**What the task asks**
Reproduce only the lines that run from the line with "Genes assigned to" to the last line of the material, both ends included, exactly as they appear.

**Task input**
MapMan bin: Protein biosynthesis > organelle machinery > plastidial ribosome > large ribosomal subunit proteome > component psRPL16
Species: Triticum aestivum
Database: MapMan bin assignment (PLAZA 5.0)
Identifier: 17.7.2.1.14
Parent terms: is a Protein biosynthesis > organelle machinery > plastidial ribosome > large ribosomal subunit proteome

Genes assigned to this bin (4):
- TraesCS1A03G1053200
- TraesCS3D03G0109200
- TraesCS2D03G0544400
- TraesCS6A03G0500400
Target: Shoc1
Organism: Mus musculus (translated from human by orthology)
Evidence: text mining, prediction, high-throughput screens or automatic expansion of pathway diagrams; not curated as such by hand
Identifier: A2ALV5
Protein name: Protein shortage in chiasmata 1 ortholog

Text-mined or predicted regulation:
- Transcription factors without a cited paper, each regulates transcription of Shoc1: Cebpa, Ctcf, Fos, Foxa1, Gata2, Gata3, Hnf4a, Mitf, Stat1, Tfap2c [PAZAR, DoRothEA confidence D]; Rad21 [ENCODE-proximal]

**Expected answer**
Genes assigned to this bin (4):
- TraesCS1A03G1053200
- TraesCS3D03G0109200
- TraesCS2D03G0544400
- TraesCS6A03G0500400
Target: Shoc1
Organism: Mus musculus (translated from human by orthology)
Evidence: text mining, prediction, high-throughput screens or automatic expansion of pathway diagrams; not curated as such by hand
Identifier: A2ALV5
Protein name: Protein shortage in chiasmata 1 ortholog

Text-mined or predicted regulation:
- Transcription factors without a cited paper, each regulates transcription of Shoc1: Cebpa, Ctcf, Fos, Foxa1, Gata2, Gata3, Hnf4a, Mitf, Stat1, Tfap2c [PAZAR, DoRothEA confidence D]; Rad21 [ENCODE-proximal]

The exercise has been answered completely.